When Tenzin first arrived in San Jose with her husband, she didn’t have any Tibetan friends. She posted an ad on Craigslist to find someone.
“I wrote a couple sentences, ‘Are there any Tibetans living in San Jose? I’d like to talk. I’m so lonely,’” she said.
Rabgee also felt alone when he first came to the United States. As soon as he arrived in Hawai’i, he started looking for other Tibetans.
“If there are no Tibetans, it’s hard,” Rabgee said. “It’s difficult to be transferred, to be as an individual. At the monastery, everybody lives together. Class, friends, it’s nice. When I was in Hawai’i, people lived in the jungle, in the middle of the forest. I was shocked, you know. People don’t know any of their neighbors.”
Rabgee, a former Buddhist monk, left Tibet in the late 1990s. He lived in India, Hawai’i and New York City before settling in Santa Cruz, where he currently has two jobs.
A few weeks after I meet Rabgee, I interviewed him and his friend, Choezom, at Choezom’s place. The Dalai Lama smiled down at us from his framed picture, which sat on the table next to a coffee pot. Like Rabgee, Choezom is a Tibetan who made her home in Santa Cruz. Seated cross-legged on the floor, the two explained how their lives in Tibet depended on community ties.
“Inside the heart, we are naturally connected,” Choezom said. “If something happened to Rabgee, we would run to the hospital to help him, bring him food and clean his house. I would make time in the morning to visit him, or in the afternoon I would close the shop and go visit him. I would make sure everything’s okay during the day, and bring food. So you never worry. If there are Tibetan people, they always bring some food for you. You never starve. Nobody throws you out.”
Although they met in Santa Cruz, both were born in Amdo, a region in eastern Tibet known as China’s Qinghai province. After living in India for several years, Choezom and her husband moved to Santa Cruz in 2003.
The day after Choezom arrived, she and her husband ran into a Buddhist nun walking down Pacific Avenue. She and Choezom immediately recognized one another as Tibetan. The two became friends and the nun introduced Choezom to the rest of the small Tibetan community.
About 20 Tibetans live in Santa Cruz today, Choezom said, and the group gets together for a party or a dinner a few times a month.
“We always make time for us,” she said.
“Tibetan culture’s just social, you know,” Rabgee added. “Dinner, lunch, everything together. Six or seven people together, grandfather, father, daughter, grandchild, everybody’s together. We have our life in one house.”
Tenzin, a Tibetan woman born in exile, said having such a small Tibetan population in Santa Cruz creates an environment that feels more like home. She was born in a Tibetan settlement in India, where she lived most of her life before marrying her first husband, an American. In 2004, she moved to the Bay Area, where thousands of Tibetans live, but moved to Santa Cruz a few years later.

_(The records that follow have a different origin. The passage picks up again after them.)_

Lipopolysaccharide biosynthesis in Achromobacter xylosoxidans ERR2221247
Subsystem of AGORA2 Achromobacter xylosoxidans ERR2221247, a genome-scale metabolic model of Achromobacter xylosoxidans ERR2221247, version 2.01. It holds 30 reactions and 17 genes.

1. 3-deoxy-D-manno-octulosonic-acid 8-phosphate synthease, reversible (KDOPSr), EC 2.5.1.55
   D-Arabinose 5-phosphate + H2O + Phosphoenolpyruvate <=> 3-Deoxy-D-manno-octulosonate 8-phosphate + phosphate  (cytosol)
   Genes: ERR2221247.contigs.RAST.CDS.5913
   MetaNetX MNXR3176

2. 3-deoxy-manno-octulosonate-8-phosphatase (KDOPP), EC 3.1.3.45
   H2O + 3-Deoxy-D-manno-octulosonate 8-phosphate => 3-Deoxy-D-manno-2-octulosonate + phosphate  (cytosol)
   Genes: ERR2221247.contigs.RAST.CDS.3530
   MetaNetX MNXR3175

3. 3-deoxy-manno-octulosonate cytidylyltransferase (KDOCT2), EC 2.7.7.38
   CTP + 3-Deoxy-D-manno-2-octulosonate => CMP-3-deoxy-D-manno-octulosonate + Diphosphate  (cytosol)
   Genes: ERR2221247.contigs.RAST.CDS.6111
   MetaNetX MNXR69298

4. 3-deoxy-D-manno-octulosonic acid transferase (CDOSKT), EC 2.4.99.13
   CMP-3-deoxy-D-manno-octulosonate + KDO-lipid IV(A) <=> CMP + H+ + KDO(2)-lipid IV(A)  (cytosol)
   MetaNetX MNXR3620

5. Endotoxin Synthesis (lauroyl transferase) (EDTXS1), EC 2.3.1.-
   Dodecanoyl-ACP (n-C12:0ACP) + KDO(2)-lipid IV(A) => acyl carrier protein + KDO(2)-lipid IV(A) with laurate  (cytosol)
   Genes: ERR2221247.contigs.RAST.CDS.3419 or ERR2221247.contigs.RAST.CDS.3420
   MetaNetX MNXR37169

6. Endotoxin Synthesis (myristoyl transferase) (EDTXS2), EC 2.3.1.-
   KDO(2)-lipid IV(A) with laurate + Myristoyl-ACP (n-C14:0ACP) => acyl carrier protein + KDO(2)-lipid (A)  (cytosol)
   MetaNetX MNXR26675

7. heptosyltransferase I (LPS core synthesis) (HEPT1), EC 2.4.1.-
   ADP-L-glycero-D-manno-heptose + KDO(2)-lipid (A) => ADP + H+ + heptosyl-kdo2-lipidA  (cytosol)
   Genes: ERR2221247.contigs.RAST.CDS.3386
   MetaNetX MNXR2941

8. heptosyltransferase II (LPS core synthesis) (HEPT2), EC 2.4.1.-
   ADP-L-glycero-D-manno-heptose + heptosyl-kdo2-lipidA => ADP + H+ + heptosyl-heptosyl-kdo2-lipidA  (cytosol)
   Genes: ERR2221247.contigs.RAST.CDS.245 or ERR2221247.contigs.RAST.CDS.4081 or ERR2221247.contigs.RAST.CDS.4084
   MetaNetX MNXR2942

9. LPS heptose kinase I (LPS core synthesis) (HEPK1), EC 2.7.1.166
   ATP + heptosyl-heptosyl-kdo2-lipidA => ADP + H+ + phospho-heptosyl-heptosyl-kdo2-lipidA  (cytosol)
   MetaNetX MNXR69227

10. heptosyltransferase III (LPS core synthesis) (HEPT3), EC 2.4.1.-
   ADP-L-glycero-D-manno-heptose + phospho-heptosyl-heptosyl-kdo2-lipidA => ADP + H+ + heptosyl-phospho-heptosyl-heptosyl-kdo2-lipidA  (cytosol)
   MetaNetX MNXR83108

11. LPS heptose kinase II (LPS core synthesis) (HEPK2), EC 2.7.1.167
   ATP + heptosyl-phospho-heptosyl-heptosyl-kdo2-lipidA => ADP + H+ + phospho-heptosyl-phospho-heptosyl-heptosyl-kdo2-lipidA  (cytosol)
   MetaNetX MNXR69228

12. 3-deoxy-D-manno-octulosonic acid transferase III (LPS core biosynthesis) (MOAT3C), EC 2.4.99.12
   CMP-3-deoxy-D-manno-octulosonate + phospho-heptosyl-phospho-heptosyl-heptosyl-kdo2-lipidA => CMP + H+ + kdo-phospho-heptosyl-phospho-heptosyl-heptosyl-kdo2-lipidA  (cytosol)
   MetaNetX MNXR69478

13. rhamnosyltransferase I (LPS core biosynthesis) (RHAT1), EC 2.4.1.-
   dTDP-L-rhamnose + kdo-phospho-heptosyl-phospho-heptosyl-heptosyl-kdo2-lipidA => dTDP + H+ + inner core oligosaccharide lipid A (E coli)  (cytosol)
   MetaNetX MNXR94267

14. glucosyltransferase I (LPS core synthesis) (GLCTR1), EC 2.4.1.-
   inner core oligosaccharide lipid A (E coli) + UDPglucose => glucosyl-inner core oligosaccharide lipid A + H+ + UDP  (cytosol)
   MetaNetX MNXR94192

15. galactosyltransferase I (LPS core synthesis) (GALT1), EC 2.4.1.-
   glucosyl-inner core oligosaccharide lipid A + UDPglucose => galactosyl-glucosyl-inner core oligosaccharide lipid A + H+ + UDP  (cytosol)
   MetaNetX MNXR69104

16. glucosyltransferase II (LPS core synthesis) (GLCTR2), EC 2.4.1.-
   galactosyl-glucosyl-inner core oligosaccharide lipid A + UDPglucose => glucosyl-galactosyl-glucosyl-inner core oligosaccharide lipid A + H+ + UDP  (cytosol)
   MetaNetX MNXR69158

17. glucosyltransferase III (LPS core synthesis) (GLCTR3), EC 2.4.1.-
   glucosyl-galactosyl-glucosyl-inner core oligosaccharide lipid A + UDPglucose => glucosyl-glucosyl-galactosyl-glucosyl-inner core oligosaccharide lipid A + H+ + UDP  (cytosol)
   MetaNetX MNXR69159

18. heptosyltransferase IV (LPS core synthesis) (HEPT4), EC 2.4.1.56
   ADP-L-glycero-D-manno-heptose + glucosyl-glucosyl-galactosyl-glucosyl-inner core oligosaccharide lipid A => ADP + core oligosaccharide lipid A + H+  (cytosol)
   MetaNetX MNXR83109

19. 3-deoxy-D-manno-octulosonic acid transferase (MOAT), EC 2.4.99.12
   CMP-3-deoxy-D-manno-octulosonate + 2,3,23-Tetrakis(beta-hydroxymyristoyl)-D-glucosaminyl-1,6-beta-D-glucosamine 1,4-bisphosphate => CMP + H+ + KDO-lipid IV(A)  (cytosol)
   MetaNetX MNXR3619

20. sedoheptulose 7-phosphate isomerase (reversible) (S7PIr), EC 5.3.1.-
   Sedoheptulose 7-phosphate <=> D-Glycero-D-manno-heptose 7-phosphate  (cytosol)
   MetaNetX MNXR19002

21. D-glycero-D-manno-heptose 7-phosphate kinase (GMHEPK), EC 2.7.1.167, 2.7.7.70
   ATP + D-Glycero-D-manno-heptose 7-phosphate => ADP + D-Glycero-D-manno-heptose 1,7-bisphosphate + H+  (cytosol)
   MetaNetX MNXR58824

22. D-glycero-D-manno-heptose 1,7-bisphosphate phosphatase (GMHEPPA), EC 3.1.3.82, 3.1.3.83
   D-Glycero-D-manno-heptose 1,7-bisphosphate + H2O => D-Glycero-D-manno-heptose 1-phosphate + phosphate  (cytosol)
   Genes: ERR2221247.contigs.RAST.CDS.4080
   MetaNetX MNXR2786

23. D-glycero-D-manno-hepose 1-phosphate adenyltransferase (GMHEPAT), EC 2.7.1.167, 2.7.7.70
   ATP + D-Glycero-D-manno-heptose 1-phosphate + H+ => ADP-D-glycero-D-manno-heptose + Diphosphate  (cytosol)
   MetaNetX MNXR74523

24. ADP-D-glycero-D-manno-heptose epimerase (AGMHE), EC 5.1.3.20
   ADP-D-glycero-D-manno-heptose => ADP-L-glycero-D-manno-heptose  (cytosol)
   Genes: ERR2221247.contigs.RAST.CDS.5433
   MetaNetX MNXR74422

25. dTDP-4-dehydrorhamnose reductase, reversible (TDPDRRr), EC 1.1.1.133
   dTDP-4-dehydro-6-deoxy-L-mannose(2-) + H+ + NADPH <=> dTDP-L-rhamnose + NADP+  (cytosol)
   Genes: ERR2221247.contigs.RAST.CDS.928
   MetaNetX MNXR69950

26. UDP-3-O-acetylglucosamine deacetylase (UHGADA), EC 3.5.1.108
   H2O + UDP-3-O-(3-hydroxytetradecanoyl)-N-acetylglucosamine => Acetate + UDP-3-O-(3-hydroxytetradecanoyl)-D-glucosamine  (cytosol)
   Genes: ERR2221247.contigs.RAST.CDS.3119
   MetaNetX MNXR56025

27. UDP-3-O-(3-hydroxymyristoyl)glucosamine acyltransferase (U23GAAT), EC 2.3.1.191
   (R)-3-Hydroxytetradecanoyl-[acyl-carrier protein] + UDP-3-O-(3-hydroxytetradecanoyl)-D-glucosamine => acyl carrier protein + H+ + UDP-2,3-bis(3-hydroxytetradecanoyl)glucosamine  (cytosol)
   Genes: ERR2221247.contigs.RAST.CDS.2138
   MetaNetX MNXR38093

28. Lipid A disaccaride synthase (LPADSS), EC 2.4.1.182
   2,3-Bis(3-hydroxytetradecanoyl)-beta-D-glucosaminyl 1-phosphate + UDP-2,3-bis(3-hydroxytetradecanoyl)glucosamine => H+ + Lipid A Disaccharide + UDP  (cytosol)
   Genes: ERR2221247.contigs.RAST.CDS.2141
   MetaNetX MNXR55674

29. Tetraacyldisaccharide 4kinase (TDSK), EC 2.7.1.130
   ATP + Lipid A Disaccharide => ADP + H+ + 2,3,23-Tetrakis(beta-hydroxymyristoyl)-D-glucosaminyl-1,6-beta-D-glucosamine 1,4-bisphosphate  (cytosol)
   Genes: ERR2221247.contigs.RAST.CDS.6108
   MetaNetX MNXR5010

30. UDP-sugar hydrolase (USHD), EC 3.6.1.45
   H2O + UDP-2,3-bis(3-hydroxytetradecanoyl)glucosamine => 2 H+ + 2,3-Bis(3-hydroxytetradecanoyl)-beta-D-glucosaminyl 1-phosphate + UMP  (cytosol)
   Genes: ERR2221247.contigs.RAST.CDS.3857
   MetaNetX MNXR5314

Genes: ERR2221247.contigs.RAST.CDS.5433, ERR2221247.contigs.RAST.CDS.3419, ERR2221247.contigs.RAST.CDS.3420, ERR2221247.contigs.RAST.CDS.4080, ERR2221247.contigs.RAST.CDS.3386, ERR2221247.contigs.RAST.CDS.245, ERR2221247.contigs.RAST.CDS.4081, ERR2221247.contigs.RAST.CDS.4084, ERR2221247.contigs.RAST.CDS.6111, ERR2221247.contigs.RAST.CDS.3530, ERR2221247.contigs.RAST.CDS.5913, ERR2221247.contigs.RAST.CDS.2141, ERR2221247.contigs.RAST.CDS.928, ERR2221247.contigs.RAST.CDS.6108, ERR2221247.contigs.RAST.CDS.2138, ERR2221247.contigs.RAST.CDS.3119, ERR2221247.contigs.RAST.CDS.3857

“When there are many Tibetans, they pass each other every day and they don’t get the chance to meet and get together,” Tenzin said. “We are a very small community here, so it’s very helpful, emotionally, psychologically, so we just feel okay, with our family.”
In Exile
Santa Cruz Tibetans meet regularly at Land of Medicine Buddha, a Buddhist meditation and retreat center in Aptos. Five geshe, or high order monks, visited Land of Medicine Buddha in April to lead a puja, or a Buddhist prayer, for those who self-immolated in Tibet. Self-immolation, or burning oneself alive, is a widespread form of protest in Tibet. There have been 120 since 2009.
Santa Cruz was one stop in the geshes’ journey through the United States. About 20 people, mostly Tibetan, were there to pray.

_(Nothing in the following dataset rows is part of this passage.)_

A KEGG organism pathway
Organism: Buceros rhinoceros silvestris (rhinoceros hornbill) (Eukaryotes > Animals > Birds > other Telluraves)

## Genes
* 104496468: glutamate carboxypeptidase 2-like [K14592; EC 3.4.17.21]
* SLC46A1 (104493756): proton-coupled folate transporter [K14613]
* MTHFS (104496980): 5-formyltetrahydrofolate cyclo-ligase [K01934; EC 6.3.3.2]
* MTHFD1 (104497789): C-1-tetrahydrofolate synthase, cytoplasmic [K00288; EC 1.5.1.5, 3.5.4.9, 6.3.4.3]
* SLC19A1 (104490749): folate transporter 1 [K14609]
* ABCC3 (104493005): canalicular multispecific organic anion transporter 2 [K05667]
* ABCC5 (104494223): multidrug resistance-associated protein 5 [K05668]
* ABCC1 (104489035): multidrug resistance-associated protein 1 [K05665; EC 7.6.2.3]
* 104499083: solute carrier organic anion transporter family member 2B1-like [K14352]
* ABCC2 (104493038): canalicular multispecific organic anion transporter 1 [K05666]
* 104496106: ATP-binding cassette sub-family G member 2-like [K05681]
* ABCG2 (104497231): ATP-binding cassette sub-family G member 2 [K05681]
* SHMT1 (104498608): LOW QUALITY PROTEIN: serine hydroxymethyltransferase, cytosolic [K00600; EC 2.1.2.1]
* TYMS (104488089): thymidylate synthase [K00560; EC 2.1.1.45]
* 104497326: solute carrier organic anion transporter family member 1C1-like [K05043]
* 104500280: folate receptor gamma-like [K13649]
* 104498291: solute carrier family 22 member 6-A-like [K08203]
* 104497298: betaine--homocysteine S-methyltransferase 1 [K00544; EC 2.1.1.5]
* MTR (104498871): methionine synthase [K00548; EC 2.1.1.13]
* 104493380: methylenetetrahydrofolate reductase-like

Name of this pathway: Folate transport and metabolism - Buceros rhinoceros silvestris (rhinoceros hornbill)
KEGG pathway brhi04981
Class: Organismal Systems > Digestive system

Rabgee said Land of Medicine Buddha is one of the places that makes Santa Cruz feel more like home.
“We go to Land of Medicine Buddha, we offer, we pray, we have celebration for any big Tibetan event,” Rabgee said. “It’s nice, it’s cool. We have a good life.”
Drimay, a Buddhist nun, said Land of Medicine Buddha serves as a dharma center — a non-monastic institution that preserves and spreads Buddhist teachings.
“Most Tibetans would be at least nominally Buddhist,” Drimay said. “When it comes to important things going on in their life, if they need help, if something’s going on, they’re going to turn to a dharma center.”
Drimay said the Dalai Lama teaches the importance of preserving dharma, or Buddhist teachings. According to the Dalai Lama, the non-violent nature of Tibetan Buddhism can contribute to a more peaceful world.
“The very extensive and accurate way that the Tibetans have preserved the teachings of the Buddha needs to be preserved,” she said. “When his Holiness talks about the importance of preserving Tibetan culture, he is emphasizing this. This is the special sort of asset that the Tibetan people can provide to the world.”
Tibetans have to preserve their cultural practices outside of their home because once they leave, it is extremely difficult to return. Since the People’s Republic of China began to gradually tighten its grip on the Tibetan Autonomous region in the 1980s and 1990s, Tibetan language is no longer taught in schools, there is little tolerance for Tibetan Buddhism, and it’s illegal to own a picture of the Dalai Lama. Choezom’s framed photo of the Dalai Lama would be illegal if she were in her own country.
With roughly 95,000 Tibetans, India currently has the largest Tibetan population outside of Tibet, and the Tibetan Parliament-in-Exile operates out of Dharamsala in Northern India. Tibetan refugees can apply for a residence certificate (RC), which allows them to live in India without citizenship.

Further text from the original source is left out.